▶ _DATASET CONTENT_:
************

b3287_mRNA_degr2 | b3287_mRNA_2_degr + 509 H2O → Orn_dim_inact + 148 AMP C10H12N5O7P + ATP C10H12N5O13P3 + 105 CMP C9H12N3O8P + degradosome_inact + 131 GMP C10H12N5O8P + 509 H+ + 125 UMP C9H11N2O9P | several | - | - | -
b3288_CONV2 | b3288_mRNA_2 → b3288_mRNA_1 | several | - | - | -
b3288_mRNA_degr1 | Orn_dim + 237 ATP C10H12N5O13P3 + b3288_mRNA_2 + degradosome + 237 H2O ⇌ 237 ADP C10H12N5O10P2 + b3288_mRNA_2_degr + 237 H+ + 237 Phosphate | several | - | - | -
b3288_mRNA_degr2 | b3288_mRNA_2_degr + 947 H2O → Orn_dim_inact + 229 AMP C10H12N5O7P + 245 CMP C9H12N3O8P + degradosome_inact + 256 GMP C10H12N5O8P + 947 H+ + 218 UMP C9H11N2O9P | several | - | - | -
b3289_CONV2 | b3289_mRNA_2 → b3289_mRNA_1 | several | - | - | -
b3289_mRNA_degr1 | Orn_dim + 322 ATP C10H12N5O13P3 + b3289_mRNA_2 + degradosome + 322 H2O ⇌ 322 ADP C10H12N5O10P2 + b3289_mRNA_2_degr + 322 H+ + 322 Phosphate | several | - | - | -
b3289_mRNA_degr2 | b3289_mRNA_2_degr + 1289 H2O → Orn_dim_inact + 332 AMP C10H12N5O7P + ATP C10H12N5O13P3 + 317 CMP C9H12N3O8P + degradosome_inact + 324 GMP C10H12N5O8P + 1289 H+ + 316 UMP C9H11N2O9P | several | - | - | -
b3294_CONV2 | b3294_mRNA_2 → b3294_mRNA_1 | several | - | - | -
b3294_mRNA_degr1 | Orn_dim + 96 ATP C10H12N5O13P3 + b3294_mRNA_2 + degradosome + 96 H2O ⇌ 96 ADP C10H12N5O10P2 + b3294_mRNA_2_degr + 96 H+ + 96 Phosphate | several | - | - | -
b3294_mRNA_degr2 | b3294_mRNA_2_degr + 383 H2O → Orn_dim_inact + 90 AMP C10H12N5O7P + 99 CMP C9H12N3O8P + degradosome_inact + 107 GMP C10H12N5O8P + 383 H+ + 88 UMP C9H11N2O9P | several | - | - | -
b3295_CONV2 | b3295_mRNA_2 → b3295_mRNA_1 | several | - | - | -
b3295_fold_KJE_2 | GrpE_dim + b3295_m_DnaKJ_complex + H2O → DnaJ_dim_inact + RpoA_DnaK_GrpE_complex + ADP C10H12N5O10P2 + H+ + Phosphate | several | - | - | -
b3295_fold_KJE_3 | RpoA_DnaK_GrpE_complex + ATP C10H12N5O13P3 → DnaK_mono.ATP_inact + GrpE_dim_inact + RpoA_mono | several | - | - | -
b3295_mRNA_degr1 | Orn_dim + 247 ATP C10H12N5O13P3 + b3295_mRNA_2 + degradosome + 247 H2O ⇌ 247 ADP C10H12N5O10P2 + b3295_mRNA_2_degr + 247 H+ + 247 Phosphate | several | - | - | -
b3295_mRNA_degr2 | b3295_mRNA_2_degr + 989 H2O → Orn_dim_inact + 244 AMP C10H12N5O7P + 246 CMP C9H12N3O8P + degradosome_inact + 271 GMP C10H12N5O8P + 989 H+ + 229 UMP C9H11N2O9P | several | - | - | -
b3296_CONV2 | b3296_mRNA_2 → b3296_mRNA_1 | several | - | - | -
b3296_mRNA_degr1 | Orn_dim + 155 ATP C10H12N5O13P3 + b3296_mRNA_2 + degradosome + 155 H2O ⇌ 155 ADP C10H12N5O10P2 + b3296_mRNA_2_degr + 155 H+ + 155 Phosphate | several | - | - | -
b3296_mRNA_degr2 | b3296_mRNA_2_degr + 620 H2O → Orn_dim_inact + 158 AMP C10H12N5O7P + 139 CMP C9H12N3O8P + degradosome_inact + 176 GMP C10H12N5O8P + 620 H+ + 148 UMP C9H11N2O9P | several | - | - | -
b3297_CONV2 | b3297_mRNA_2 → b3297_mRNA_1 | several | - | - | -
b3297_mRNA_degr1 | Orn_dim + 97 ATP C10H12N5O13P3 + b3297_mRNA_2 + degradosome + 97 H2O ⇌ 97 ADP C10H12N5O10P2 + b3297_mRNA_2_degr + 97 H+ + 97 Phosphate | several | - | - | -
b3297_mRNA_degr2 | b3297_mRNA_2_degr + 389 H2O → Orn_dim_inact + 95 AMP C10H12N5O7P + 102 CMP C9H12N3O8P + degradosome_inact + 99 GMP C10H12N5O8P + 389 H+ + 94 UMP C9H11N2O9P | several | - | - | -
b3298_CONV2 | b3298_mRNA_2 → b3298_mRNA_1 | several | - | - | -
b3298_mRNA_degr1 | Orn_dim + 89 ATP C10H12N5O13P3 + b3298_mRNA_2 + degradosome + 89 H2O ⇌ 89 ADP C10H12N5O10P2 + b3298_mRNA_2_degr + 89 H+ + 89 Phosphate | several | - | - | -
b3298_mRNA_degr2 | b3298_mRNA_2_degr + 356 H2O → Orn_dim_inact + 88 AMP C10H12N5O7P + 89 CMP C9H12N3O8P + degradosome_inact + 95 GMP C10H12N5O8P + GTP C10H12N5O14P3 + 356 H+ + 84 UMP C9H11N2O9P | several | - | - | -
b3299_CONV2 | b3299_mRNA_2 → b3299_mRNA_1 | several | - | - | -
b3299_mRNA_degr1 | Orn_dim + 29 ATP C10H12N5O13P3 + b3299_mRNA_2 + degradosome + 29 H2O ⇌ 29 ADP C10H12N5O10P2 + b3299_mRNA_2_degr + 29 H+ + 29 Phosphate | several | - | - | -
b3299_mRNA_degr2 | b3299_mRNA_2_degr + 116 H2O → Orn_dim_inact + 33 AMP C10H12N5O7P + 25 CMP C9H12N3O8P + degradosome_inact + 31 GMP C10H12N5O8P + 116 H+ + 28 UMP C9H11N2O9P | several | - | - | -
b3300_CONV2 | b3300_mRNA_2 → b3300_mRNA_1 | several | - | - | -
b3300_mRNA_degr1 | Orn_dim + 333 ATP C10H12N5O13P3 + b3300_mRNA_2 + degradosome + 333 H2O ⇌ 333 ADP C10H12N5O10P2 + b3300_mRNA_2_degr + 333 H+ + 333 Phosphate | several | - | - | -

************

▶ _PROBLEM REQUIREMENTS_: Write out each line of the data above again, exactly as given.

▶ _REPLY TO THE TASK_:
b3287_mRNA_degr2 | b3287_mRNA_2_degr + 509 H2O → Orn_dim_inact + 148 AMP C10H12N5O7P + ATP C10H12N5O13P3 + 105 CMP C9H12N3O8P + degradosome_inact + 131 GMP C10H12N5O8P + 509 H+ + 125 UMP C9H11N2O9P | several | - | - | -
b3288_CONV2 | b3288_mRNA_2 → b3288_mRNA_1 | several | - | - | -
b3288_mRNA_degr1 | Orn_dim + 237 ATP C10H12N5O13P3 + b3288_mRNA_2 + degradosome + 237 H2O ⇌ 237 ADP C10H12N5O10P2 + b3288_mRNA_2_degr + 237 H+ + 237 Phosphate | several | - | - | -
b3288_mRNA_degr2 | b3288_mRNA_2_degr + 947 H2O → Orn_dim_inact + 229 AMP C10H12N5O7P + 245 CMP C9H12N3O8P + degradosome_inact + 256 GMP C10H12N5O8P + 947 H+ + 218 UMP C9H11N2O9P | several | - | - | -
b3289_CONV2 | b3289_mRNA_2 → b3289_mRNA_1 | several | - | - | -
b3289_mRNA_degr1 | Orn_dim + 322 ATP C10H12N5O13P3 + b3289_mRNA_2 + degradosome + 322 H2O ⇌ 322 ADP C10H12N5O10P2 + b3289_mRNA_2_degr + 322 H+ + 322 Phosphate | several | - | - | -
b3289_mRNA_degr2 | b3289_mRNA_2_degr + 1289 H2O → Orn_dim_inact + 332 AMP C10H12N5O7P + ATP C10H12N5O13P3 + 317 CMP C9H12N3O8P + degradosome_inact + 324 GMP C10H12N5O8P + 1289 H+ + 316 UMP C9H11N2O9P | several | - | - | -
b3294_CONV2 | b3294_mRNA_2 → b3294_mRNA_1 | several | - | - | -
b3294_mRNA_degr1 | Orn_dim + 96 ATP C10H12N5O13P3 + b3294_mRNA_2 + degradosome + 96 H2O ⇌ 96 ADP C10H12N5O10P2 + b3294_mRNA_2_degr + 96 H+ + 96 Phosphate | several | - | - | -
b3294_mRNA_degr2 | b3294_mRNA_2_degr + 383 H2O → Orn_dim_inact + 90 AMP C10H12N5O7P + 99 CMP C9H12N3O8P + degradosome_inact + 107 GMP C10H12N5O8P + 383 H+ + 88 UMP C9H11N2O9P | several | - | - | -
b3295_CONV2 | b3295_mRNA_2 → b3295_mRNA_1 | several | - | - | -
b3295_fold_KJE_2 | GrpE_dim + b3295_m_DnaKJ_complex + H2O → DnaJ_dim_inact + RpoA_DnaK_GrpE_complex + ADP C10H12N5O10P2 + H+ + Phosphate | several | - | - | -
b3295_fold_KJE_3 | RpoA_DnaK_GrpE_complex + ATP C10H12N5O13P3 → DnaK_mono.ATP_inact + GrpE_dim_inact + RpoA_mono | several | - | - | -
b3295_mRNA_degr1 | Orn_dim + 247 ATP C10H12N5O13P3 + b3295_mRNA_2 + degradosome + 247 H2O ⇌ 247 ADP C10H12N5O10P2 + b3295_mRNA_2_degr + 247 H+ + 247 Phosphate | several | - | - | -
b3295_mRNA_degr2 | b3295_mRNA_2_degr + 989 H2O → Orn_dim_inact + 244 AMP C10H12N5O7P + 246 CMP C9H12N3O8P + degradosome_inact + 271 GMP C10H12N5O8P + 989 H+ + 229 UMP C9H11N2O9P | several | - | - | -
b3296_CONV2 | b3296_mRNA_2 → b3296_mRNA_1 | several | - | - | -
b3296_mRNA_degr1 | Orn_dim + 155 ATP C10H12N5O13P3 + b3296_mRNA_2 + degradosome + 155 H2O ⇌ 155 ADP C10H12N5O10P2 + b3296_mRNA_2_degr + 155 H+ + 155 Phosphate | several | - | - | -
b3296_mRNA_degr2 | b3296_mRNA_2_degr + 620 H2O → Orn_dim_inact + 158 AMP C10H12N5O7P + 139 CMP C9H12N3O8P + degradosome_inact + 176 GMP C10H12N5O8P + 620 H+ + 148 UMP C9H11N2O9P | several | - | - | -
b3297_CONV2 | b3297_mRNA_2 → b3297_mRNA_1 | several | - | - | -
b3297_mRNA_degr1 | Orn_dim + 97 ATP C10H12N5O13P3 + b3297_mRNA_2 + degradosome + 97 H2O ⇌ 97 ADP C10H12N5O10P2 + b3297_mRNA_2_degr + 97 H+ + 97 Phosphate | several | - | - | -
b3297_mRNA_degr2 | b3297_mRNA_2_degr + 389 H2O → Orn_dim_inact + 95 AMP C10H12N5O7P + 102 CMP C9H12N3O8P + degradosome_inact + 99 GMP C10H12N5O8P + 389 H+ + 94 UMP C9H11N2O9P | several | - | - | -
b3298_CONV2 | b3298_mRNA_2 → b3298_mRNA_1 | several | - | - | -
b3298_mRNA_degr1 | Orn_dim + 89 ATP C10H12N5O13P3 + b3298_mRNA_2 + degradosome + 89 H2O ⇌ 89 ADP C10H12N5O10P2 + b3298_mRNA_2_degr + 89 H+ + 89 Phosphate | several | - | - | -
b3298_mRNA_degr2 | b3298_mRNA_2_degr + 356 H2O → Orn_dim_inact + 88 AMP C10H12N5O7P + 89 CMP C9H12N3O8P + degradosome_inact + 95 GMP C10H12N5O8P + GTP C10H12N5O14P3 + 356 H+ + 84 UMP C9H11N2O9P | several | - | - | -
b3299_CONV2 | b3299_mRNA_2 → b3299_mRNA_1 | several | - | - | -
b3299_mRNA_degr1 | Orn_dim + 29 ATP C10H12N5O13P3 + b3299_mRNA_2 + degradosome + 29 H2O ⇌ 29 ADP C10H12N5O10P2 + b3299_mRNA_2_degr + 29 H+ + 29 Phosphate | several | - | - | -
b3299_mRNA_degr2 | b3299_mRNA_2_degr + 116 H2O → Orn_dim_inact + 33 AMP C10H12N5O7P + 25 CMP C9H12N3O8P + degradosome_inact + 31 GMP C10H12N5O8P + 116 H+ + 28 UMP C9H11N2O9P | several | - | - | -
b3300_CONV2 | b3300_mRNA_2 → b3300_mRNA_1 | several | - | - | -
b3300_mRNA_degr1 | Orn_dim + 333 ATP C10H12N5O13P3 + b3300_mRNA_2 + degradosome + 333 H2O ⇌ 333 ADP C10H12N5O10P2 + b3300_mRNA_2_degr + 333 H+ + 333 Phosphate | several | - | - | -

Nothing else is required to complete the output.